Invités : Chloë Cailleton (voix), Géraldine Laurent (saxophone alto).


Juin 2022. Studio Sextan La Fonderie, Malakoff.
Attention Fragile/L’autre distribution.
Disponible le 18 novembre.

    Les talents de compositrice de Leïla Olivesi ne sont plus à prouver. Après Utopia (2015), la Suite Andamane (2019) distinguée par l’Académie Charles Cros vint confirmer l’opinion des observateurs attentifs de la scène parisienne sur la pianiste franco-mauritanienne : nous avions affaire à une « architecte musicienne » pour reprendre l’expression d’un expert (Vincent Bessières).

 

    C’est à nouveau avec un grand ensemble que Leïla Olivesi nous propose aujourd’hui « ASTRAL ». Si l’on fait abstraction d’une œuvre de Mary Lou Williams, grande inspiratrice de la pianiste (Scorpio), nous sommes en présence de compositions personnelles et originales. « Un jazz acoustique contemporain de très haut niveau », apprécie dans le livret le pianiste américain Geoffrey Keezer. Dérogeant au classique thème-improvisations, le grand ensemble nous prend par la main pour découvrir des contrées surprenantes, chacun des interprètes apportant son écot à ces œuvres collectives séduisantes. Réussir à marier modernité et classicisme, c’est le pari relevé haut la main par Leïla Olivesi.

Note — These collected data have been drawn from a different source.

# 4-Chlorobiphenyl degradation (PW251361)

Organism: Pseudoxanthomonas spadix
Category: Metabolic

## Summary
4-chlorobiphenyl, a PCB and environmental pollutant, is degraded by bacteria e.g., Pseudoxanthomonas spadix a source of carbon and energy. 4-Chlorobiphenyl degradation in Pseudoxanthomonas spadix begins with the oxidation of 4-chlorobiphenyl by biphenyl 2,3-dioxygenase small subunit (BphA2) to form an intermediate compound, cis-2,3-Dihydro-2,3-dihydroxy-4'-chlorobiphenyl. This intermediate is then dehydrogenated to 2,3-Dihydroxy-4'-chlorobiphenyl, by 2,3-dihydroxy-2,3-dihydrophenylpropionate dehydrogenase. Subsequently, the compound is converted by 2,3-dihydroxybiphenyl-1,2-dioxygenase to form 2-Hydroxy-6-oxo-6-(4'-chlorophenyl)-hexa-2,4-dienoate, that is further degraded to produce compounds such as pyruvate and acetyl-COA which are essential for glycolysis and citrate cycle.

## Compounds and other labels in the diagram
2-oxopent-4-enoate; 4-hydroxy-2-oxopentanoate; Acetaldehyde; Acetyl-CoA; Coenzyme A; Hydrogen Ion; NAD; NADH; NADP; NADPH; Oxygen; Pyruvate; Pyruvic acid; Water
Step 75. Binding
Participants: IRAK1, SQSTM1:TRAF6
Where:
  SQSTM1:TRAF6 = complex of SQSTM1, TRAF6
PMID: 10747026

Step 76. Binding
Participants: IRAK1:TRAF6, TAB2:TAB1:MAP3K7
Where:
  IRAK1:TRAF6 = complex of IRAK1, TRAF6
  TAB2:TAB1:MAP3K7 = complex of TAB2, TAB1, MAP3K7
PMID: 12242293

Step 77. Phosphorylation
CHUK -> CHUK {phosphorylated} [cytoplasm]

Step 78. Phosphorylation
TAB2 -> TAB2 {phosphorylated}

Step 79. Phosphorylation
GSK3B -> GSK3B {phosphorylated} [cytoplasm]

Step 80. Phosphorylation
JUN -> JUN {O-phospho-L-serine at 73}

Step 81. Phosphorylation
IRAK1 -> IRAK1 {O-phospho-L-serine at 376, O-phospho-L-threonine at 387}
Enzyme or catalyst: IRAK1
PMID: 11960013, 14625308, 16024789

Step 82. Phosphorylation
MAP2K3 -> MAP2K3 {phosphorylated} [cytoplasm]

Step 83. Phosphorylation
IRAK2 -> IRAK2 {phosphorylated}
Enzyme or catalyst: IRAK1
PMID: 10383454

Step 84. Ubiquitination
MAP3K7 -> MAP3K7 {ubiquitinated lysine at 209}
Enzyme or catalyst: TRAF6
PMID: 19843958

Step 85. Phosphorylation
MAP2K6 -> MAP2K6 {phosphorylated}

Step 86. Phosphorylation
PLA2G4A -> PLA2G4A {phosphorylated} [cytoplasm]

Step 87. Phosphorylation
DOK1 -> DOK1 {O-phospho-L-serine at 439, O-phospho-L-serine at 446, O-phospho-L-serine at 443, O-phospho-L-serine at 450} [cytoplasm]
Enzyme or catalyst: IKBKB
PMID: 15574499

Step 88. Phosphorylation
MAPK14 -> MAPK14 {phosphorylated} [cytoplasm]

Step 89. Phosphorylation
IRAK4 -> IRAK4 {phosphorylated}
Enzyme or catalyst: IRAK4
PMID: 17507369

Step 90. Phosphorylation
ATF2 -> ATF2 {O-phospho-L-threonine at 71}

Step 91. Phosphorylation
TOLLIP -> TOLLIP {phosphorylated}
Enzyme or catalyst: IRAK1
PMID: 11751856

Step 92. Phosphorylation
SIRPA -> SIRPA {phosphorylated}

Step 93. Phosphorylation
IRAK2 -> IRAK2 {phosphorylated}
Enzyme or catalyst: IRAK2
PMID: 10383454

Step 94. Phosphorylation
EIF2AK3 -> EIF2AK3 {phosphorylated}

Step 95. Phosphorylation
MAP3K14 -> MAP3K14 {phosphorylated}
Enzyme or catalyst: MAP3K14
PMID: 10094049

Step 96. Phosphorylation
MAP2K4 -> MAP2K4 {phosphorylated} [cytoplasm]
Enzyme or catalyst: MAP3K2
PMID: 14734742

Step 97. Phosphorylation
MAP2K4 -> MAP2K4 {phosphorylated}

Step 98. Phosphorylation
IRAK3 -> IRAK3 {phosphorylated}
Enzyme or catalyst: IRAK1
PMID: 10383454

Step 99. Phosphorylation
MAP2K1 -> MAP2K1 {phosphorylated} [cytoplasm]

Step 100. Phosphorylation
MAPK14 -> MAPK14 {phosphorylated} [cytoplasm]

Step 101. Phosphorylation
MAPK8 -> MAPK8 {phosphorylated} [cytoplasm]

Step 102. Phosphorylation
MAP3K7 -> MAP3K7 {O-phospho-L-threonine at 187}

Step 103. Phosphorylation
JUN -> JUN {phosphorylated} [cytoplasm]

Step 104. Phosphorylation
HSPB2 -> HSPB2 {phosphorylated}

Step 105. Protein cleavage
ACAN -> ACAN

Step 106. Phosphorylation
MAPK1 -> MAPK1 {phosphorylated}

Step 107. Phosphorylation
PTPN11 -> PTPN11 {O4'-phospho-L-tyrosine at 542}

Step 108. Ubiquitination
TAB3 -> TAB3 {ubiquitinated lysine}
Enzyme or catalyst: TRAF6
PMID: 14633987

Step 109. Phosphorylation
STAT3 -> STAT3 {phosphorylated} [cytoplasm]

Step 110. Phosphorylation
TAB1 -> TAB1 {phosphorylated} [cytoplasm]

Step 111. Phosphorylation
PLCG1 -> PLCG1 {phosphorylated}

Step 112. Phosphorylation
RB1 -> RB1 {phosphorylated}

Step 113. Phosphorylation
NFKBIA -> NFKBIA {phosphorylated} [cytoplasm]

Step 114. Phosphorylation
IRAK1 -> IRAK1 {O-phospho-L-serine at 376, O-phospho-L-threonine at 387}
Enzyme or catalyst: IRAK4
PMID: 11960013, 16024789

Step 115. Ubiquitination
TRAF6 -> TRAF6 {ubiquitinated lysine}
Enzyme or catalyst: UBE2V1:UBE2N
Where:
  UBE2V1:UBE2N = complex of UBE2V1, UBE2N
PMID: 11057907, 11460167

Step 116. Phosphorylation
PELI2 -> PELI2 {phosphorylated}
Enzyme or catalyst: IRAK1
PMID: 17997719

Step 117. Phosphorylation
IKBKB -> IKBKB {phosphorylated}

Step 118. Protein cleavage
NFKBIA -> NFKBIA [cytoplasm]

Step 119. Phosphorylation
MAP3K14 -> MAP3K14 {phosphorylated}
Enzyme or catalyst: MAP3K7
PMID: 10094049

Step 120. Phosphorylation
MAP2K7 -> MAP2K7 {phosphorylated} [cytoplasm]
Enzyme or catalyst: MAP3K2
PMID: 14734742

Step 121. Phosphorylation
IRS1 -> IRS1 {O4'-phospho-L-tyrosine at 632} [cytoplasm]

Step 122. Phosphorylation
IRAK3 -> IRAK3 {phosphorylated}
Enzyme or catalyst: IRAK3
PMID: 10383454

Step 123. Phosphorylation
RELA -> RELA {O-phospho-L-serine at 468}
Enzyme or catalyst: IKBKB
PMID: 16046471
Organism: Homo sapiens
Source: TFcensus, tissue

Members (19):
- CREBL2, CREM, EGR1, ETV5, GATA6, HOXA5, HOXB2, HOXC6, IRF2, MEIS1, NR4A2, NR4A3, PBX3, PEG3, PLAGL1, SREBF1, TBX3, ZIM2, ZNF331

Category: adrenal.gland
Porphyropsin (cpd03516) in ModelSEED biochemistry

formula C20H26R, charge 0, mass 267.0; SMILES *=C/C=C(C)/C=C\C=C(C)\C=C\C1=C(C)C=CCC1(C)C

KEGG C05920

Formed in:
- Retinene 2 <=> Porphyropsin (rxn03417)
- 11-cis-Dehydroretinal <=> Porphyropsin (rxn03418)
dihydropteroate synthase (Dihydropteroate synthase, folP, UniProt P0AC13)

Organism: Escherichia coli K-12
Cofactors: Magnesium
EC: 2.5.1.15
Copies in the complex: 2

Function:
Involved in dihydropteroate synthase activity. DHPS catalyzes the formation of the immediate precursor of folic acid. It is implicated in resistance to sulfonamide.

Reactions catalysed:
(2-amino-4-hydroxy-7,8-dihydropteridin-6-yl)methyl diphosphate + p-Aminobenzoic acid => Pyrophosphate + 7,8-Dihydropteroic acid
Pggt1b, protein geranylgeranyltransferase type I, beta subunit (Mus musculus)
============================================================

Lipid-related gene in the LIPID MAPS Proteome Database (LMP005942). Gene ID 225467. UniProt Q8BUY9.

Synonyms: 2010207C17Rik; 2610100E13; AI451237; AI551093; BGG1; GGT1
Alternate names: geranylgeranyl transferase type-1 subunit beta; GGTase-I-beta; geranylgeranyl transferase type I subunit beta; type I protein geranyl-geranyltransferase subunit beta
Map Location: 18 C 18
EC Number: 2.5.1.59
Catalytic Activity: Geranylgeranyl diphosphate + protein-cysteine = S-geranylgeranyl-protein + diphosphate.
Cofactor: Name=Zn(2+); Xref=ChEBI:CHEBI:29105; Evidence={ECO:0000250}; Note=Binds 1 zinc ion per subunit. {ECO:0000250};
Function: Catalyzes the transfer of a geranyl-geranyl moiety from geranyl-geranyl pyrophosphate to a cysteine at the fourth position from the C-terminus of proteins having the C-terminal sequence Cys-aliphatic-aliphatic-X. Known substrates include RAC1, RAC2, RAP1A and RAP1B (By similarity). {ECO:0000250}.
Similarity: Belongs to the protein prenyltransferase subunit beta family. {ECO:0000305}.
Similarity: Contains 4 PFTB repeats. {ECO:0000305}.
Subunit: Heterodimer of FNTA and PGGT1B. PGGT1B mediates interaction with substrate peptides (By similarity). {ECO:0000250}.
GO function: CAAX-protein geranylgeranyltransferase activity (ISS); protein geranylgeranyltransferase activity (ISS); zinc ion binding (ISS)
GO process: negative regulation of nitric-oxide synthase biosynthetic process (IEA); positive regulation of cell cycle (IEA); positive regulation of cell proliferation (IEA); protein geranylgeranylation (ISS); response to cytokine (IEA)
GO component: CAAX-protein geranylgeranyltransferase complex (ISS)
Domains: Prenyltransferase/squalene oxidase; Terpenoid cyclases/protein prenyltransferase alpha-alpha toroid
Uba52 (MGI:MGI:98887)
Organism: Mus musculus
Type: Gene Ontology causal activity model

Other statements:
- Uba52 (located in intracellular anatomical structure (part of stria vascularis)) [direct assay: PMID 18448257]
# CMP-N-acetylneuraminate + GD1a <=> CMP + GT1a
KEGG reaction R05943

Equation:
CMP-N-acetylneuraminate + GD1a <=> CMP + GT1a

Pathways:
* Glycosphingolipid biosynthesis - ganglio series (map00604)
* Metabolic pathways (map01100)

Enzymes:
* (EC 2.4.3.-)

Orthologs:
* alpha-N-acetyl-neuraminate alpha-2,8-sialyltransferase (sialyltransferase 8E) (ST8SIA5, K03369): human ST8SIA5

Comment:
* Siat8e
* Same as: R04660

    Nous garderons pour la fin, en guise de couronnement, l’hommage rendu à Claude Carrière, auquel la liait une passion pour le Duke : une ‘’Missing CC Suite’’ en deux parties (Portrait, Missing CC) qui donne à entendre mouvements d’ensemble et solos de saxophones (Jean-Charles Richard, Baptiste Herbin), trompette (Quentin Ghomari) et de la pianiste-compositrice elle-même invitant à la rêverie sans oublier le swing. Un régal vivement conseillé !

 

    Jean-Louis Lemarchand.

 

    En concert le 1er février 2023 au Bal Blomet (75015) ; Leïla Olivesi participe au festival Pianorama aux Bouffes du Nord (Paris) le 20 novembre.